Re: Credit Card Transfer

Post by RetiredCSProf » Sat Nov 09, 2019 8:48 pm

My Dad bailed me out of credit card debt when I was about 25 years old. My embarrassment in having to ask him for help was enough of a lesson for me to never ask him for help again. He paid off each card (10-15 cards) and paid two months of car payments.

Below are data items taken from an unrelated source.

A KEGG organism pathway
Organism: Thiohalobacter sp. COW1 (Prokaryotes > Bacteria > other Gammaproteobacteria > Thiohalobacter)
Only part of this genome's gene assignments is listed here.

Genes
- dnaK (TspCOW1_09670): molecular chaperone DnaK [K04043]
- groL (TspCOW1_20880): 60 kDa chaperonin [K04077; EC 5.6.1.7]
- htpG (TspCOW1_33450): molecular chaperone HtpG [K04079]

Name of this pathway: Integrated stress response (ISR) signaling pathway - Thiohalobacter sp. COW1
KEGG pathway thic04156
Class: Cellular Processes > Cell growth and death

He gave me conditions for the bail out:
  • I tore up all the existing cards
  • I did not open any more credit cards (until several years later)
  • I sublet my apartment and moved to a less expensive apartment
  • I took overtime work at my job and sent the extra money to my parents each month
My husband's spontaneity was a significant factor in our getting into debt. I was the primary earner. My husband did not go with me when I went to visit my parents in person and ask for the loan. When I filed for divorce, the following year, my parents gave me back the money I had repaid them for the loan.

Katietsu
Posts: 2434
Joined: Sun Sep 22, 2013 1:48 am

Re: Credit Card Transfer

Post by Katietsu » Sat Nov 09, 2019 9:34 pm

I helped a relative obtain a 7% loan to pay off credit card debt at 16%. Worked out.

The real question is whether or not she is prepared to make changes going forward. If she is willing to come up with a budget and plan to pay off the debt, I might be willing to match part of her payments or gift the last couple thousand. If I did so, I would make clear that it would be a one time thing.